Она никому не говорила об этой боли, потому что не хотела, чтобы это списали на голод. Конечно, она испытывала чувство голода, но не так, как другие, для которых пища превратилась в навязчивую идею; она изголодалась по своей жизни, которой ее лишили, по своему городку, по своему дому с привычными запахами, по доскам паркета, скрипящим на верху лестницы, по старым чемоданам с воспоминаниями, сложенным на чердаке, по успокаивающему тиканью часов в кухне. Она изголодалась по будущему, которое было обещано ей, маленькой девочке, и теперь превратилось в пыль.

В полумраке Ханна различала силуэты стола и табурета, которые один столяр соорудил из досок, взятых у американских военных. Каждый гвоздь, каждая дощечка были на вес золота. Висевшая на вешалке одежда напоминала привидение. Жаркая и липкая темнота окутывала женщину со всех сторон. По ночам ей казалось, что она находится в утробе какого-то чудовища, издающего непонятные звуки, обладающего странными запахами. Она представляла себе все эти спящие тела вокруг нее, детей, прижавшихся друг к другу, стариков, вытянувшихся на раскладных походных кроватях американцев, стоических женщин, пытающихся восстановить силы в течение ночи, чтобы встретить очередной тяжелый день. Работоспособных мужчин было мало. Одни погибли, другие пропали без вести, многие были депортированы в Советский Союз в течение нескольких недель после окончания войны, и семьи не получали от них никаких известий. Изредка кто-то из них возвращался из союзнических лагерей для военнопленных.
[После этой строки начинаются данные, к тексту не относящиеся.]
- ATP [cytoplasm] + Water [cytoplasm] + Zinc [extracellular] -> ADP [cytoplasm] + proton [cytoplasm] + hydrogenphosphate [cytoplasm] + Zinc [cytoplasm]. zinc transport via ABC system (EC 3.6.3.5), encoded by LBP_RS01785 and (LBP_RS13095 or LBP_RS12095) and LBP_RS01780.
- cellobiose [extracellular] + Phosphoenolpyruvate [cytoplasm] -> 6-Phospho-beta-D-glucosyl-(1,4)-D-glucose [cytoplasm] + Pyruvate [cytoplasm]. cellobiose transport via PEPPyr PTS, encoded by ((LBP_RS11115 or LBP_RS05220) and (LBP_RS12055 or LBP_RS01180 or LBP_RS01670 or LBP_RS13825 or LBP_RS04475 or LBP_RS07340 or LBP_RS05230 or LBP_RS12455)) or LBP_RS05225 or LBP_RS12050 or LBP_RS11120.
- ATP [cytoplasm] + L-cysteinylglycine [extracellular] + Water [cytoplasm] -> ADP [cytoplasm] + L-cysteinylglycine [cytoplasm] + proton [cytoplasm] + hydrogenphosphate [cytoplasm]. L-cysteinylglycine transport via ABC system, encoded by LBP_RS04670 or LBP_RS04660 or LBP_RS04665 or LBP_RS14315 or LBP_RS02850 or LBP_RS00820 or LBP_RS00815 or LBP_RS00370 or LBP_RS00080 or LBP_RS04650.
- ATP [cytoplasm] + Choline [extracellular] + Water [cytoplasm] -> ADP [cytoplasm] + Choline [cytoplasm] + proton [cytoplasm] + hydrogenphosphate [cytoplasm]. choline transport via ABC system, encoded by LBP_RS05985 and LBP_RS05975 and LBP_RS05970 and LBP_RS05980.
- Choline [extracellular] + proton [extracellular] <-> Choline [cytoplasm] + proton [cytoplasm]. choline transport via proton symport, reversible, encoded by LBP_RS13180.
- ATP [cytoplasm] + Choline sulfate [extracellular] + Water [cytoplasm] -> ADP [cytoplasm] + Choline sulfate [cytoplasm] + proton [cytoplasm] + hydrogenphosphate [cytoplasm]. Choline ABC transport, encoded by LBP_RS05980 and LBP_RS05985 and LBP_RS05970 and LBP_RS05975.
- Carbon dioxide [extracellular] <-> Carbon dioxide [cytoplasm]. CO2 Transporter via Diffusion, no gene assigned.
- Co2+ [cytoplasm] <-> Co2+ [extracellular]. cobalt transport in/out via permease (no H+), encoded by LBP_RS08710 or LBP_RS10345.
- ATP [cytoplasm] + L-Carnitine [extracellular] + Water [cytoplasm] -> ADP [cytoplasm] + L-Carnitine [cytoplasm] + proton [cytoplasm] + hydrogenphosphate [cytoplasm]. L-carnitine transport via ABC system, encoded by LBP_RS05970 and LBP_RS05975 and LBP_RS05985 and LBP_RS05980.
- cytosine [extracellular] + proton [extracellular] -> cytosine [cytoplasm] + proton [cytoplasm]. cytosine transport in via proton symport, encoded by LBP_RS13360.
- L-cysteine [extracellular] + proton [extracellular] <-> L-cysteine [cytoplasm] + proton [cytoplasm]. L-cysteine reversible transport via proton symport, no gene assigned.
- D-alanine [extracellular] + proton [extracellular] <-> D-alanine [cytoplasm] + proton [cytoplasm]. D-Alanine Transport via Proton Symport, encoded by LBP_RS13225 or LBP_RS06820 or LBP_RS09005 or ((LBP_RS09005 or LBP_RS13225 or LBP_RS06820) and unknown gene).
- deoxycholic acid [cytoplasm] + proton [cytoplasm] <-> deoxycholic acid [extracellular] + proton [extracellular]. Deoxycholate exporter, no gene assigned.
- ATP [cytoplasm] + Dextrin [extracellular] + Water [cytoplasm] -> ADP [cytoplasm] + Dextrin [cytoplasm] + proton [cytoplasm] + hydrogenphosphate [cytoplasm]. Dextrin uptake via ABC transporter, no gene assigned.
- ATP [cytoplasm] + 2-deoxy-D-ribose [extracellular] + Water [cytoplasm] -> ADP [cytoplasm] + 2-deoxy-D-ribose [cytoplasm] + proton [cytoplasm] + hydrogenphosphate [cytoplasm]. Deoxyribose transport via ABC system, encoded by unknown genes and LBP_RS14170 and unknown gene.
- proton [extracellular] + D-serine [extracellular] <-> proton [cytoplasm] + D-serine [cytoplasm]. d_Serine transport via proton symport, encoded by LBP_RS09005 or LBP_RS13225 or LBP_RS06820.
- proton [extracellular] + D-lactate [extracellular] <-> proton [cytoplasm] + D-lactate [cytoplasm]. D-Lactate Transport via Proton Symport, no gene assigned.
- ATP [cytoplasm] + ethanesulfonate [extracellular] + Water [cytoplasm] -> ADP [cytoplasm] + ethanesulfonate [cytoplasm] + proton [cytoplasm] + hydrogenphosphate [cytoplasm]. ethanesulfonate transport via ABC system, encoded by LBP_RS01990 and unknown gene and LBP_RS01995.
- Ethanol [extracellular] + proton [extracellular] <-> Ethanol [cytoplasm] + proton [cytoplasm]. ethanol reversible transport via proton symport, no gene assigned.
- ATP [cytoplasm] + Fe2+ [extracellular] + Water [cytoplasm] -> ADP [cytoplasm] + Fe2+ [cytoplasm] + proton [cytoplasm] + hydrogenphosphate [cytoplasm]. iron (II) transport via ABC system, encoded by WP_003640261.1 or LBP_RS05505.
- ATP [cytoplasm] + Fe3+ [extracellular] + Water [cytoplasm] -> ADP [cytoplasm] + Fe3+ [cytoplasm] + proton [cytoplasm] + hydrogenphosphate [cytoplasm]. iron (III) transport via ABC system (EC 3.6.3.30), no gene assigned.
- ATP [cytoplasm] + Folate [cytoplasm] + Water [cytoplasm] -> ADP [cytoplasm] + Folate [extracellular] + proton [cytoplasm] + hydrogenphosphate [cytoplasm]. Folate Transport by ABCa11, encoded by 767468.48.136_25.peg or 767468.48.2895_25.peg.
- Folate [cytoplasm] -> Folate [extracellular]. Folate secretion, no gene assigned.
- Formate [extracellular] <-> Formate [cytoplasm]. formate transport via diffusion, no gene assigned.
- D-Fructose [extracellular] + Phosphoenolpyruvate [cytoplasm] -> D-Fructose 1-phosphate [cytoplasm] + Pyruvate [cytoplasm]. D-fructose transport via PEP:Pyr PTS, encoded by LBP_RS08265 and unknown gene and LBP_RS04700 and LBP_RS08265 and LBP_RS08265.
- D-Fructose [extracellular] <-> D-Fructose [cytoplasm]. Transport of D-Fructose via Uniport, no gene assigned.
- galactitol [extracellular] + Phosphoenolpyruvate [cytoplasm] -> Galactitol 1-phosphate [cytoplasm] + Pyruvate [cytoplasm]. Galactitol transport via PEP:Pyr PTS, encoded by LBP_RS04700 and LBP_RS13965 and unknown gene and LBP_RS13970 and LBP_RS13975.
- D-Galactose [extracellular] <-> D-Galactose [cytoplasm]. Galactose Transport (Uniport), no gene assigned.
- D-Glucosamine [extracellular] + Phosphoenolpyruvate [cytoplasm] -> D-Glucosamine 6-phosphate [cytoplasm] + Pyruvate [cytoplasm]. D-glucosamine transport via PEP:Pyr PTS, encoded by unknown gene and LBP_RS04700.
- D-gluconate [extracellular] + proton [extracellular] <-> D-gluconate [cytoplasm] + proton [cytoplasm]. D-gluconate transport via proton symport, reversible, encoded by LBP_RS04600.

Она обнаружила, что отчаяние обладает стойким вкусом, иссушающим горло. Тем не менее ей нужно было держаться. Ее жизнь теперь была лишь чередой выполняемых обязанностей, ежедневным преодолением препятствий. Необходимо было ухаживать за матерью, ободрять Лили, которая цеплялась за нее как ребенок, не дать умереть младенцу, следить за тем, чтобы у них была пища и одежда. Она боялась, что заболеет и не сможет выполнить свой долг, а ведь вокруг бродила смерть, преданная и внимательная спутница. Не было дня, чтобы с территории лагеря не выносили на носилках труп. Умирали от истощения, от старости, от усталости, от болезни. Какая разница? Покойников хоронили на все разраставшемся кладбище, предавали чужой земле, и их близкие с бледными, искаженными гримасой лицами громко рыдали, но излияние чувств длилось не дольше грозы, так как жизнь продолжалась, и ни у кого не было ни времени, ни сил на бесполезные слезы.